Review: This Chricton classic was wonderful in it's book form, but I'm sorry to say, is horrible in it's movie form. Maybe it was too complex a subject for it's day, or maybe it got unjustly thrown into the 70's sci-fi mold... who knows.. but to be sure, this film is both boring and unbelievable (in a bad way)! I highly recommend the book (which I read in a day!) but I'd say that the DVD is not worth the time it takes to watch (which is far too much) or the money it takes to buy.

Rating: 4 stars
Summary: FRIGHTENING WHAT IF MOVIE
Review: THE ANDROMEDA STRAIN was the first of Michael Crichton's novels to be successfully screened. It's a tense, suspenseful look at what happens when an unknown virus returns to earth via one of our satellites and quickly decimates the entire population (except 2--a baby and a drunk) of a small town. The movie's focus is on finding out what the virus is and how it can kill so expeditiously.

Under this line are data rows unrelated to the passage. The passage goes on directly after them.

EC 1.8.4.9, adenylyl-sulfate reductase (glutathione) (SABIO-RK enzyme)
Other names: AMP,sulfite:glutathione-disulfide oxidoreductase (adenosine-5'-phosphosulfate-forming); 5'-adenylylsulfate reductase (also used for EC 1.8.99.2); AMP,sulfite:oxidized-glutathione oxidoreductase (adenosine-5'-phosphosulfate-forming); plant-type 5'-adenylylsulfate reductase
Class: Oxidoreductases > Acting on a sulfur group of donors > With a disulfide as acceptor

Reactions measured:
- AMP + Oxidized glutathione + Sulfite <-> Adenylylsulfate + 2 Reduced glutathione
A lipid-related gene of Rattus norvegicus (LIPID MAPS Proteome Database).

Similarity: Contains START domain
GO function: lipid binding (IEA)
Domains: START-like domain; START_lipid-bd_dom

The entry described above is Stard6, StAR-related lipid transfer (START) domain containing 6 (Rattus norvegicus).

Robert Wise who gave us THE HAUNTING and THE SOUND OF MUSIC uses some split screen techniques which work well, and keeps the movie dark and suspenseful. Although it has become somewhat dated in its technologies, Wise elicits good performances from the cast, especially Kate Reid, David Wayne and Paula Kelly. Arthur Hill is a little to stiff for my liking, and James Olson overplays some of his scenes.
Still a worthwhile film, and one that will scare the pants off of you in light of where we've come with germ warfare.